Paper: PMC10095836
Source: Rummagene, which extracts columns of genes from supplementary tables. Genes are given as human symbols even where the study used another organism, and not in the table's order.

Column: Table_3.xlsx-Mac_cluster_markers-Differential_Expressed_Genes_of_various_macrophage_cell_clusters
Caption: were considered resting or anti-inflammatory ( Figure 8B ). Other DEGs are shown in **Supplementary Table S3**  Differential Expressed Genes of various macrophage, NK, and CD8+T cell clusters  Click here for additional data file
Genes (531): CDA, IL1RN, FOSL2, RUNX3, KLF6, PIM3, SUN2, GIMAP7, SYAP1, NAAA, SPATA13, PPP1R15A, GSN, PTX3, FOS, BHLHE40, TCF7L2, USP36, ADGRE1, CD44, WSB1, GNPDA1, ATP1B3, CIITA, LILRA1, SRRM2, RGS19, PPP4R2, ATP13A3, LRP1, SLU7, SMCHD1, CLEC7A, HLA-DQA1, IER5, LRRC25, JARID2, S100A8, EZR, RIOK3, PLEC, RCSD1, PPP1R10, SELENOP, RRP12, ZEB2, ACTN1, CHD1, OSM, IL3RA, STK17B, TMBIM4, STX10, SLC25A37, DOCK8, LILRB2, S100A12, NFKB1, CSF3R, LY86, C1orf54, COXFA4L3, GRK6, DNTTIP2, TREM1, PNRC2, MED13L, HAPSTR1, DUSP6, NDEL1, DUSP5, VASP, DUSP1, FPR1, BIRC3, ABI3, NEURL1, PLK3, BASP1, RARA, RNF149, RGCC, MS4A6A, SPN, DDX3Y, C9orf72, PHACTR1, CLEC10A, FCN1, THAP2, BTG1, NR4A1, MTSS1, FLOT1, MAPK7, STK40, SRSF5, NAP1L1, MS4A4A, JUNB, AGO2, HLA-F, LTA4H, GABARAPL1, DMXL2, CAPG, MYO1G, GIMAP1, FCGR3A, CD36, PDE4DIP, DIAPH1, IL1B, ELF1, CALML4, CREM, NFKB2, SLC38A2, CDKN1A, SIDT2, NPC2, DDX21, CUX1, AKAP13, HLA-DMA, PSEN1, NBPF19, TXNIP, GCH1, UBE2J1, NOTCH2, PPP1R17, AKIRIN1, DUSP2, VCAN, LGALS2, SELPLG, CXCL3, OGDH, JUND, APOBEC3A, METRNL, AGTRAP, ADGRE2, NFKBID, CDC42EP3, HLA-DMB, RNASE6, PPM1N, SUPT6H, HLA-DQB1, RXRA, PRDX1, CCDC69, PIK3CG, TCIRG1, ISG20, IRAK3, LILRB1, ALDH2, ZBTB7A, PNPLA2, ABHD5, HEXA, DNPH1, SH3BGRL, CX3CR1, ARL4C, APOE, BLVRB, GAS7, RIN3, RAB11FIP1, ATF4, TANK, SH2D3C, NLRP3, CFP, GPCPD1, LYZ, JUN, G0S2, ZNF703, SOCS3, NFAM1, CCRL2, EAF1, CYRIA, CLEC2B, C5AR1, CORO1A, AHNAK, SGK1, BTG2, TNFAIP2, HLA-DPA1, ADGRE5, PTPRE, ZC3H12A, CRIP1, SLC11A1, FLNA, ACSL1, COXFA4, IER3, SAMSN1, HGSNAT, WAC, MBP, LDLR, FTL, UTRN, PPP1CB, NEDD9, CALM3, TAOK3, VMO1, SLC7A5, ITGAM, ANKRD11, PTPN6, PRKAG2, RBBP6, LMNA, MARCO, VMP1, ZNF267, CELF2, SLC2A6, EIF3A, RABGAP1L, NBPF14, MCL1, PNPLA8, S100A9, LYST, RASGEF1B, GPBP1, HIF1A, SERPINA1, PHLDA1, ST3GAL1, SIGLEC10, FCGRT, RBKS, TOM1, CDV3, ATP1A1, THBD, TGIF1, TLE3, ICAM3, ARAP1, ITGB1, MPEG1, PLP2, OLR1, MYADM, CSNK1D, TNFAIP6, LGMN, YWHAH, FGR, P2RX1, CLEC4E, PID1, EMILIN2, CLK1, CFLAR, CD63, TES, NR4A3, CCNH, LRRFIP1, RNF144B, LILRA5, CYFIP2, MIDN, INSIG1, VPS13C, JPT1, IFITM1, ANPEP, BCL3, ITGAX, CYTH1, OAS1, SOD2, MAP2K1, C1QB, FOLR2, SPAG9, SH3BP5, FNIP1, SERPINB8, POLR2A, KCTD12, RC3H1, LDHB, FPR2, MXD1, NFKBIZ, TIMP1, NAMPT, CXCL12, UCP2, NR3C1, PTAFR, TUBB, LIPA, CCR1, BCL2A1, DAB2, THBS1, TAGAP, GNG2, MNDA, PRRC2C, GPR137B, MAP2K3, SOD1, PTGES, CERT1, POU2F2, PHF20L1, CDH23, RHOC, CD83, CYTIP, USP15, ACOT9, CRK, TRAF1, HES4, LIMS1, RSRP1, S100A6, KLF2, MALT1, CD99, CHMP1B, PECAM1, PDE4B, IRF2BP2, MAP4K4, GPR183, KPNA4, HSPB1, SULF2, FMNL1, SLC16A3, B4GALT5, HLA-DPB1, MARCKSL1, NFAT5, APOC1, TPM4, SNN, C1QA, PTPRC, ICAM2, SLC43A2, DNAJB1, ERGIC1, IFI27, PTMS, CD55, EREG, KDM6B, VAMP8, NAIP, HBP1, CDC42EP2, ANKRD44, GLIPR2, SNX18, SFPQ, FOXO3, SEMA6B, APLP2, BACH1, NFKBIA, CDKN1C, STX11, MCTP1, PPIF, CD68, LPCAT1, UBE2B, SRPRA, ICAM1, MAFB, SERPINB9, CKB, PAG1, RHOB, XBP1, CTSC, SIPA1L1, TSC22D3, BAZ1A, PFKFB3, SKIL, CD1D, LFNG, ZFP36L2, PLBD1, UNC119, GK, PAPSS2, CYP1B1, SYTL1, TNFSF10, CAPN2, TRA2A, SNX9, PRKCB, LTB, NR4A2, CD79B, B4GALT1, TUBB4B, FNIP2, EMP3, NABP1, C19orf38, TIPE2, IQGAP1, REL, SLC25A5, ITGA5, CD300E, EHD1, SELL, JMJD1C, CRYL1, PTPN1, IQSEC1, CMTM6, ZMIZ1, IL6R, TUBA1B, DYNC1H1, CXCL16, C1QC, SLC2A3, CTSL, METTL9, OSER1, YIPF3, RIPK2, AREG, CXCL2, CD52, TBC1D8, ADA, CCNL1, MAP3K8, ETV3, CPPED1, GTF2B, SLC44A2, NADK, TNFRSF1B, ZBTB43, MGAT1, ROCK1, DDX3X, CXCL8, TESC, PNP, ERN1, HBEGF, HMOX1, CCL3, CD14, NBPF26, FOSB, TLE4, NCF1, CXCR4, JOSD1, SLC40A1, IER2, CHST7, ATP2B1, TLR2, MAF, PLD3, HRH2, MYH9, SLC8A1, DHX36, TRMT6, ADSS2, MAPK1, PLXNC1, UPP1, CRTAP, ARGLU1, GADD45B, CD163, TET2, FAM110A, OXSR1, HSPA1A, RELB, WTAP, EVL, KCTD20, PHTF2, RAN, HNRNPH1, CD93, RILPL2, DDIT4, TACC1, POLR1F, HSPA1B, MYO9B, AVPI1, PLAUR, PHLDA2, TNFAIP3, AQP9, NR1H3, RASSF5, SELENOK, CTNNB1, RGS2, LAP3

Column: Table_3.xlsx-NK_cluster_markers-Differential_Expressed_Genes_of_various_NK_cell_clusters
Genes (286): SNRPG, ARPC3, S100A4, PFKFB3, NDUFA12, ANAPC11, GYG1, TMA7, CLDND1, HOPX, C12orf75, ATP5MK, CDK17, GZMH, NEDD8, TNFSF14, FOS, PYHIN1, POLR2L, OGT, NACA, CARD16, STAT4, RALGAPA1, SELPLG, BORCS5, SERF2, ATP5F1D, IRF8, IFRD1, GPCPD1, UBA52, PRR7, ARF5, PDE7A, ARL4A, TXNIP, CD96, S100A10, BCL2A1, CD44, KLRC1, ACSL3, ITGB7, KRT10, PPP1R18, RANBP2, CDK2AP2, FASLG, BTF3, AKR1C3, HSPD1, SACM1L, TTC38, IL12RB2, GOLGB1, S100A6, PSMB9, CAST, SEC61G, UBL5, DRAP1, NME2, FRYL, RAB11FIP1, SCP2, AOAH, AHNAK, ZNF331, TBCA, UQCRB, HIGD2A, CSRNP1, XCL2, RNF19A, LAX1, NDUFB2, IRAG2, OST4, AHI1, ENOSF1, DSTN, PRELID1, SEC61B, FCGR3A, TBX21, TRAPPC1, PTPN22, COX7C, HLA-DPB1, LAIR2, EEF1B2, NDUFB9, PPP1R16B, DBI, PTP4A1, CXCR6, CKS2, GK5, COX6C, RFTN1, COX8A, CHN2, UQCR10, ABRACL, BANF1, SMDT1, MICOS10, SLC25A6, OAZ1, PDE4B, GZMK, RGCC, S100A11, DYNLL1, ARLN, ARL4C, ABCB1, MZT2B, B3GNT7, RNASEK, RAB29, ATP5PF, EML4, MYOM2, PPDPF, TMBIM1, SRP14, SLFN13, B4GALT1, LZTFL1, ICAM1, RHOC, MACF1, UBE2V1, TOX2, EIF3K, MIF, CX3CR1, COXFA4, PITPNC1, LIMD2, MT2A, CD52, KLF2, ZHX2, YES1, ATP5ME, C12orf57, TOMM5, TIPARP, COMMD6, NR4A1, H2AZ1, PLEKHA2, UXT, COPS9, CRIP1, COX7B, CEMIP2, TXN, SPON2, GYPC, ADGRG3, PRR13, PFDN5, COX5B, ATP5MF, WDR83OS, COX6A1, C19orf53, BRAF, CEP78, NDUFB11, CEBPB, GPX4, TSPYL2, CD48, CMC1, XCL1, COX17, NDUFS5, TESC, NOP10, PPP1CA, SH3BGRL3, EMP3, NFAT5, RELL1, GABARAP, POMP, PLCG2, ZDHHC20, RASA3, DDX3Y, EEF1D, TOMM7, LAMTOR4, YPEL5, GNG5, PXN, GALNT11, SYNE1, NDUFB1, NDUFB4, NDUFB10, ATP5F1E, HAVCR2, GRAMD2B, SYNE2, GMFG, RIPOR2, COX4I1, SH3BGRL, NDUFB7, APRT, ATP5MC2, MRPL33, UQCR11, TMEM258, ITGA4, HMGN3, TGFBR2, PSMB3, IGF2R, CD160, GPSM3, ATP6V1F, TMSB10, C1orf21, SPTBN1, BRK1, FGFBP2, CCND3, PSMB10, STK38, UQCRH, PPP2R5C, SIPA1L1, NDUFA1, SNRPD2, EIF3F, HINT1, ARHGEF7, UQCRQ, UBE2L6, CSTB, EIF3G, SLC38A1, PLAAT4, FLNA, PRDX5, RBBP8, LGALS1, FOSB, SH2D1A, FBXO34, ATP5MG, VAMP8, ROMO1, ADGRG1, H4C3, DENND4A, MSL2, ATP8A1, SOD1, COTL1, PRF1, IGFBP7, BBLN, TTC39C, COX7A2, MCTP2, EEF1G, NDUFA3, SNRPF, PLAC8, TLE5, COX6B1, PRSS23, ELOB, FTL, GZMB, ATP5MJ, POLR2K, GNLY

Column: Table_3.xlsx-CD8T_cluster_markers-Differential_Expressed_Genes_of_various_CD8_T_cell_clusters
Genes (263): RGCC, HLA-DRB5, TUBA4A, KIFC1, SLC7A5, TIGIT, ATAD2, NINJ1, IL4I1, MARCKSL1, KPNA2, SMC4, KIF22, PKMYT1, CARHSP1, CDKN3, NCR3, CENPW, DUSP4, ZWINT, MCM3, GZMK, NUCKS1, GZMM, CENPM, MACROH2A1, MYADM, AOAH, FAM177A1, TYROBP, PRDX3, SSRP1, TMEM106C, GZMB, PDCD1, ZNF331, STMN1, ITGB1, SYTL3, BIRC5, RNASEH2A, DNAJC9, HSPD1, FANCI, GZMH, S1PR1, HLA-DPA1, TYMS, CCR6, CD38, TXNIP, CDKN2A, NEU1, HLA-DRA, FOS, CEBPD, PRNP, FEN1, ATP1B3, YPEL5, XCL1, TNFRSF9, UHRF1, COTL1, G3BP2, HLA-DPB1, NAMPT, TNFRSF1B, RORA, JMJD6, KLRC3, PIM1, CENPN, MCM7, NFE2L2, SLA2, FLT3LG, GSPT1, UBE2T, RIPOR2, FCGR3A, SNX9, HLA-DQA1, JUND, RANBP1, KLRB1, GABARAPL1, HMGN2, MKI67, FEZ1, NR4A3, SIT1, ARPC5L, CEMIP2, INSIG1, SHMT2, PPP1R15A, XCL2, CDK1, KNL1, TPX2, GIMAP1, ZFP36, RBM38, SKA2, CSRNP1, NSD2, TENT5C, HELLS, DENND2D, SATB1, SELENOK, ITGA4, CENPU, PPP1R18, LEPROTL1, CLSPN, NFKBIZ, DUSP1, DEK, HSPA1B, NFKB2, CCL4L2, USP1, CD52, TNF, PDCD4, SASH3, TUBA1B, LIG1, CDKN1A, GINS2, TNFAIP3, CD8B, CDCA7, DTYMK, RGS1, RRM1, CCDC107, TMPO, TSPYL2, CSNK1D, HIRIP3, TTC39C, CREM, UBE2S, KLF3, EZR, CD27, DHFR, CENPX, RPA3, UBE2C, GIMAP4, KLRF1, KDM6B, ANP32B, TRAF1, NFKBIA, S1PR5, PHF19, SDCBP, GNLY, CBX5, PHLDA1, FOSL2, PDCL3, SLC4A10, SPOCK2, DNMT1, HSPA1A, LGALS1, PBXIP1, AQP3, LMNA, GPR65, LTB, CITED2, PTP4A1, BCL3, GGCT, CKS1B, RELB, EZH2, TUBB, DUT, TC2N, NR4A1, RCSD1, RRM2, NR3C1, PBX4, PDE4B, SKIL, GIMAP7, CMC1, CCR7, NUDT1, ITM2A, GGH, ASF1B, FGFBP2, SERPINB9, MAD2L1, TRAF3IP3, CXCR6, SYAP1, SMC2, CENPK, MAD2L2, PCLAF, SERTAD1, TK1, REL, VPS37B, SEC14L1, LCP2, TNFRSF25, TIPARP, PFKFB3, HLA-DRB1, DDX39A, GMNN, GPR35, PRR7, LSM4, CD83, NFKB1, HMGB2, SAE1, CD55, CENPF, GPR183, DUSP5, TOP2A, NUSAP1, ZEB2, LDHA, MYBL1, CXCR4, IDH2, ACOT7, CENPH, CHD1, BCL2A1, KLRD1, IFNGR1, ZC3H12A, MCM5, TFDP1, ASPM, IL7R, CDT1, KLF6, DNAJB6, CBX3, SNRPN, BIRC3, PCNA, KLF2, CCL20, FOSB, PTTG1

Exercise description
Would you copy every line of the entries in which "xlsx" appears?

Exercise output
Column: Table_3.xlsx-Mac_cluster_markers-Differential_Expressed_Genes_of_various_macrophage_cell_clusters
Column: Table_3.xlsx-NK_cluster_markers-Differential_Expressed_Genes_of_various_NK_cell_clusters
Column: Table_3.xlsx-CD8T_cluster_markers-Differential_Expressed_Genes_of_various_CD8_T_cell_clusters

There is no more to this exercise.